4-aminobutanoate degradation III

Organisms with evidence: Pseudomonas aeruginosa, Pseudomonas fluorescens, Ralstonia eutropha H16, Saccharomyces cerevisiae, Streptomyces griseus
Source: MetaCyc

Reactions in order:
1. 4-aminobutanoate + 2-oxoglutarate <=> succinate semialdehyde + L-glutamate (EC 2.6.1.19; GABATRANSAM-RXN)
   enzyme: 4-aminobutyrate transaminase [Escherichia coli], encoded by gabT (b2662); cofactors: pyridoxal 5'-phosphate; inhibited by phenylhydrazine, carboxymethoxylamine, N-ethylmaleimide, Hg2+, 5,5'-dithio-bis-2-nitrobenzoate, gabaculine, hydroxylamine; located in cytosol
   enzyme: gamma-aminobutyrate transaminase [Saccharomyces cerevisiae], encoded by UGA1 (YGR019W); cofactors: pyridoxal 5'-phosphate
   enzyme: 4-aminobutyrate transaminase [Pseudomonas fluorescens], encoded by gabT (Q4KKA1)
   enzyme: 4-aminobutyrate aminotransferase [Escherichia coli], encoded by puuE (b1302); cofactors: pyridoxal 5'-phosphate; located in cytosol
   enzyme: 4-aminobutyrate aminotransferase [Ralstonia eutropha], encoded by gabT (Q0K2K2)
   enzyme: 4-aminobutyrate aminotransferase [Homo sapiens], encoded by ABAT (P80404); cofactors: pyridoxal 5'-phosphate; inhibited by vigabatrin; located in mitochondrial lumen
2. succinate semialdehyde + NAD(P)+ + H2O => NAD(P)H + succinate + 2 H+ (EC 1.2.1.16; RXN0-5293)
   enzyme: succinate-semialdehyde dehydrogenase [Pseudomonas fluorescens], encoded by gabD (Q4KKA2); inhibited by 3-oxopropanoate (competitive), glyoxylate (competitive)
   enzyme: NAD(P)+-dependent succinate semialdehyde dehydrogenase [Ralstonia eutropha], encoded by gabD1 (Q0K2K1)
   enzyme: succinate semialdehyde dehydrogenase [Saccharomyces cerevisiae], encoded by UGA2 (YBR006W)

Genes (7): gabT, UGA1, puuE, ABAT, gabD, gabD1, UGA2

Identifier: PWY-6536
Synonyms: γ-amino-butyrate shunt; GABA degradation,4-aminobutyrate degradation III,4-aminobutanoic acid degradation III
Pathway class: 4-Aminobutanoate Degradation
Expected taxonomic range: Fungi; Bacteria
Key reactions: 4-aminobutyrate aminotransferase
References: PMID 19411412, 12123465, 13044808, 15003233, 11031268, 4550821, 8951816, 12235130, 13654295, 10564790, 19648235, 3888627, 13654294, 2653828

Summary:
General Background

4-aminobutanoate (GABA) is the major inhibitory neurotransmitter in the mammalian brain. Recent findings suggest that GABA has a role as a signal molecule in plants as well [PMID 15003233]. In animals and plants GABA is produced by the cytosolic enzyme glutamate decarboxylase.

The most common path for GABA degradation involves transamination to succinate semialdehyde, followed by oxidation to succinate. Diiferent variants of both enzymes are known. The amino-group acceptor for the transamination can be either 2-oxoglutarate (e.g. in mammalian brain [PMID 13044808]) or pyruvate (e.g. in the plant Arabidopsis thaliana ler [Van02]). Different variants of the second enzyme, succinate semialdehyde dehydrogenase, were shown to possess different cofactor requirement, for either NAD+, NADP+, or NAD(P)+.

The action of glutamate decarboxylase, γ-aminobutyrate aminotransferase and succinate semialdehyde dehydrogenase, combined, defines a short pathway known as the "GABA shunt", since it can channel glutamate into the TCA cycle I (prokaryotic), bypassing two steps of that cycle.

While there is no evidence for a special role for GABA in bacteria, the capabillity to degrade it exists in many strains. GABA is present in the environment as a product of plant and animal tissue decay, and many bacteria can synthesize GABA as an intermediate in the degradation of putrescine (see putrescine degradation). The first indication for a bacterial pathway for GABA degradation was found in Pseudomonas fluorescens [PMID 13654294, 13654295]. While some organisms, like Pseudomonas fluorescens, can grow on GABA as the sole carbon and nitrogen source, others, such as Bacillus subtilis, can grow on it only as a nitrogen source [PMID 8951816, 12123465].

About This Pathway

This variant of the pathway includes a 2-oxoglutarate-dependent 4-aminobutyrate transaminase and an NAD(P)+-dependent dehydrogenase. This combination of enzymes has been documented in the bacterium Ralstonia eutropha H16 [PMID 19648235] and in Baker's yeast Saccharomyces cerevisiae [PMID 3888627]. Another study of Cupriavidus necator (Ralstonia eutropha) showed that the bacterium posseses two different dehydrogenases - an NAD(P)-specific one, and an NADP-specific one [PMID 10564790].

In Saccharomyces cerevisiae GABA plays an important role in nitrogen utilization and oxidative stress tolerance [PMID 11031268, 3888627]. GABA accumulates in Saccharomyces cerevisiae either through permease-mediated uptake (by Uga4p, Put4p, and Gap1p), or by intracellular production via L-glutamate degradation, catalyzed by the glutamate decarboxylase Gad1p [PMID 11031268, 3888627] (see L-glutamate degradation IX (via 4-aminobutanoate)).

The presence of GABA causes an increase in expression of the genes UGA1 and UGA2, which encode the enzymes responsible for degrading GABA into succinate [PMID 3888627]. This GABA-induced upregulation is mediated by the transcriptional activators Uga3p and Uga35p/Dal81p [PMID 2653828]. These transcription factors bind to upstream activation sites in the promoters of GABA-regulated genes known as the UAS-GABA [PMID 12235130, 2653828]. The level of UGA2 transcript is also upregulated under conditions of oxidative stress [PMID 11031268]. Saccharomyces cerevisiae cells in which GABA degradation is blocked are more sensitive to oxidative stress and can no longer grow on GABA as their sole nitrogen source [PMID 11031268, 3888627].

An alternative route for GABA catabolism in Saccharomyces cerevisiae has been proposed [PMID 19411412]. that pathway involves the reduction of succinate-semialdehyde into 4-hydroxybutanoate and its polymerization to form poly-(3-hydroxybutyric acid-co-4-hydroxybutyric acid).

········

What you are asked to do
Begin with the line that has "enzyme: succinate semialdehyde" in the listing above and end after the line that has "Key reactions: 4-aminobutyrate"; output those lines exactly.

Task solution
   enzyme: succinate semialdehyde dehydrogenase [Saccharomyces cerevisiae], encoded by UGA2 (YBR006W)

Genes (7): gabT, UGA1, puuE, ABAT, gabD, gabD1, UGA2

Identifier: PWY-6536
Synonyms: γ-amino-butyrate shunt; GABA degradation,4-aminobutyrate degradation III,4-aminobutanoic acid degradation III
Pathway class: 4-Aminobutanoate Degradation
Expected taxonomic range: Fungi; Bacteria
Key reactions: 4-aminobutyrate aminotransferase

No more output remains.